Kathrin Valerius: Schon einen Monat nach dem Start der Nachwuchsgruppe saß ich in einem für meine Situation maßgeschneiderten Kurs der Helmholtz-Akademie für Führungskräfte. Das hat mir gerade in der Anfangsphase sehr geholfen, einzuschätzen wo ich stehe und was ich alles tun muss, um das Team zum Laufen zu bringen. Eine große Unterstützung war auch das Young Investigator Network des KIT. Ich habe mich auch selbst als Sprecherin dort engagiert, weil ich schnell gemerkt habe, wie viel mir dieses Peer Networking mit Menschen in der gleichen Situation, auch aus anderen Fachrichtungen, zurückgibt.

Was haben Sie aus der Zeit der Nachwuchsgruppe mitgenommen?

Kathrin Valerius: Die Zeit hat meine Selbstwahrnehmung als Forscherin stark geprägt. Besonders in Erinnerung geblieben ist mir der Moment, als einer meiner Mitarbeiter sich auf einer Konferenz als Mitglied meiner Young Investigator Group vorstellte. Da wurde mir klar, dass wir eine eigene Gruppenidentität hatten, der sich alle zugehörig fühlten. Als ich auf einer Dienstreise in den USA war, bekam ich ein Foto von meinem Team, das mit Luftballons in meinem Büro unser Jubiläum feierte – die Gruppe bestand zu dem Zeitpunkt genau ein Jahr. Auf solche Momente bin ich extrem stolz. Außerdem nehme ich als Erfahrung mit, dass persönliche Bemühungen um ein positives, produktives Arbeitsklima von meinem ganzen Umfeld sehr wertgeschätzt wurden.

Was raten Sie Postdocs in der heutigen Zeit?

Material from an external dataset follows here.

- 239 EF-G.GTP + 20 EF-Tu.GTP.ala1-tRNA + 3 EF-Tu.GTP.ala2-tRNA + 15 EF-Tu.GTP.arg1-tRNA + EF-Tu.GTP.argX-tRNA + 9 EF-Tu.GTP.asn1-tRNA + 12 EF-Tu.GTP.asp1-tRNA + 5 EF-Tu.GTP.cysT-tRNA + 8 EF-Tu.GTP.gln1-tRNA + 5 EF-Tu.GTP.gln2-tRNA + 14 EF-Tu.GTP.glu1-tRNA + 11 EF-Tu.GTP.gly1-tRNA + EF-Tu.GTP.glyT-tRNA + 3 EF-Tu.GTP.glyU-tRNA + 8 EF-Tu.GTP.hisR-tRNA + 18 EF-Tu.GTP.ile1-tRNA + 14 EF-Tu.GTP.leu1-tRNA + 5 EF-Tu.GTP.leu2-tRNA + 7 EF-Tu.GTP.leuU-tRNA + 5 EF-Tu.GTP.leuZ-tRNA + 8 EF-Tu.GTP.lys1-tRNA + 2 EF-Tu.GTP.met1-tRNA + 7 EF-Tu.GTP.phe1-tRNA + 7 EF-Tu.GTP.pro1-tRNA + EF-Tu.GTP.pro2-tRNA + EF-Tu.GTP.proL-tRNA + 2 EF-Tu.GTP.proM-tRNA + 5 EF-Tu.GTP.ser1-tRNA + EF-Tu.GTP.ser3-tRNA + 9 EF-Tu.GTP.serV-tRNA + 5 EF-Tu.GTP.thr1-tRNA + EF-Tu.GTP.thr2-tRNA + 6 EF-Tu.GTP.thr3-tRNA + EF-Tu.GTP.thrU-tRNA + 4 EF-Tu.GTP.trpT-tRNA + 6 EF-Tu.GTP.tyr1-tRNA + 6 EF-Tu.GTP.val1-tRNA + EF-Tu.GTP.val2-tRNA + 2 EF-Tu.GTP.val3-tRNA + 1195 mg2 + rib_ini_b0851_1 -> rib_70_elo1_b0851_1_cplx. tl_elo_b0851_1_rib1, no gene assigned.
- 238 H2O + rib_70_elo1_b0851_1_cplx -> 238 EF-G.GDP + 238 EF-Tu.GDP + 20 ala1_tRNA + 3 ala2_tRNA + 14 arg1_tRNA + argX_tRNA + 9 asn1_tRNA + 12 asp1_tRNA + 5 cysT_tRNA + fmet_tRNA + 8 gln1_tRNA + 5 gln2_tRNA + 14 glu1_tRNA + 11 gly1_tRNA + glyT_tRNA + 3 glyU_tRNA + 476 H+ + 8 hisR_tRNA + 18 ile1_tRNA + 14 leu1_tRNA + 5 leu2_tRNA + 7 leuU_tRNA + 5 leuZ_tRNA + 8 lys1_tRNA + 2 met1_tRNA + 1195 mg2 + 7 phe1_tRNA + 476 Phosphate + 7 pro1_tRNA + pro2_tRNA + proL_tRNA + 2 proM_tRNA + rib_70_elo2_b0851_1_cplx + 5 ser1_tRNA + ser3_tRNA + 9 serV_tRNA + 5 thr1_tRNA + thr2_tRNA + 6 thr3_tRNA + thrU_tRNA + 4 trpT_tRNA + 6 tyr1_tRNA + 6 val1_tRNA + val2_tRNA + 2 val3_tRNA. tl_elo_b0851_1_rib2, no gene assigned.
- 1673 EF-G.GTP + 140 EF-Tu.GTP.ala1-tRNA + 21 EF-Tu.GTP.ala2-tRNA + 105 EF-Tu.GTP.arg1-tRNA + 7 EF-Tu.GTP.argX-tRNA + 63 EF-Tu.GTP.asn1-tRNA + 84 EF-Tu.GTP.asp1-tRNA + 35 EF-Tu.GTP.cysT-tRNA + 56 EF-Tu.GTP.gln1-tRNA + 35 EF-Tu.GTP.gln2-tRNA + 98 EF-Tu.GTP.glu1-tRNA + 77 EF-Tu.GTP.gly1-tRNA + 7 EF-Tu.GTP.glyT-tRNA + 21 EF-Tu.GTP.glyU-tRNA + 56 EF-Tu.GTP.hisR-tRNA + 126 EF-Tu.GTP.ile1-tRNA + 98 EF-Tu.GTP.leu1-tRNA + 35 EF-Tu.GTP.leu2-tRNA + 49 EF-Tu.GTP.leuU-tRNA + 35 EF-Tu.GTP.leuZ-tRNA + 56 EF-Tu.GTP.lys1-tRNA + 14 EF-Tu.GTP.met1-tRNA + 49 EF-Tu.GTP.phe1-tRNA + 49 EF-Tu.GTP.pro1-tRNA + 7 EF-Tu.GTP.pro2-tRNA + 7 EF-Tu.GTP.proL-tRNA + 14 EF-Tu.GTP.proM-tRNA + 35 EF-Tu.GTP.ser1-tRNA + 7 EF-Tu.GTP.ser3-tRNA + 63 EF-Tu.GTP.serV-tRNA + 35 EF-Tu.GTP.thr1-tRNA + 7 EF-Tu.GTP.thr2-tRNA + 42 EF-Tu.GTP.thr3-tRNA + 7 EF-Tu.GTP.thrU-tRNA + 28 EF-Tu.GTP.trpT-tRNA + 42 EF-Tu.GTP.tyr1-tRNA + 42 EF-Tu.GTP.val1-tRNA + 7 EF-Tu.GTP.val2-tRNA + 14 EF-Tu.GTP.val3-tRNA + 8365 mg2 + rib_ini_b0851_7 -> rib_70_elo1_b0851_7_cplx. tl_elo_b0851_7_rib1, no gene assigned.
- 1666 H2O + rib_70_elo1_b0851_7_cplx -> 1666 EF-G.GDP + 1666 EF-Tu.GDP + 140 ala1_tRNA + 21 ala2_tRNA + 98 arg1_tRNA + 7 argX_tRNA + 63 asn1_tRNA + 84 asp1_tRNA + 35 cysT_tRNA + 7 fmet_tRNA + 56 gln1_tRNA + 35 gln2_tRNA + 98 glu1_tRNA + 77 gly1_tRNA + 7 glyT_tRNA + 21 glyU_tRNA + 3332 H+ + 56 hisR_tRNA + 126 ile1_tRNA + 98 leu1_tRNA + 35 leu2_tRNA + 49 leuU_tRNA + 35 leuZ_tRNA + 56 lys1_tRNA + 14 met1_tRNA + 8365 mg2 + 49 phe1_tRNA + 3332 Phosphate + 49 pro1_tRNA + 7 pro2_tRNA + 7 proL_tRNA + 14 proM_tRNA + rib_70_elo2_b0851_7_cplx + 35 ser1_tRNA + 7 ser3_tRNA + 63 serV_tRNA + 35 thr1_tRNA + 7 thr2_tRNA + 42 thr3_tRNA + 7 thrU_tRNA + 28 trpT_tRNA + 42 tyr1_tRNA + 42 val1_tRNA + 7 val2_tRNA + 14 val3_tRNA. tl_elo_b0851_7_rib2, no gene assigned.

Kathrin Valerius: Es ist entscheidend, sich frühzeitig und gründlich Gedanken über die eigenen Karrierewünsche zu machen. Das ist auch etwas, was ich von meinen eigenen Mitarbeitenden aktiv einfordere. Glücklicherweise gibt es jetzt mehr Unterstützung für Postdocs, beispielsweise durch Weiterqualifizierung, Beratung, aber auch Arbeitsverträge mit einer angemessenen Laufzeit. Ich freue mich, dass Helmholtz durch die Verstetigungsoption bei den Nachwuchsgruppen einen Beitrag leistet, den ich in der deutschen Förderlandschaft sehr besonders und wichtig finde. Diese Option hat mir auch ein ganz anderes Agieren in der Nachwuchsgruppe ermöglicht. Ich habe mich eine ganze Weile lang nicht extern beworben und meine Energie voll in die Leitung der Gruppe gesteckt. Aus meiner Sicht kann das Programm gerne mindestens 20 Jahre so weiterlaufen.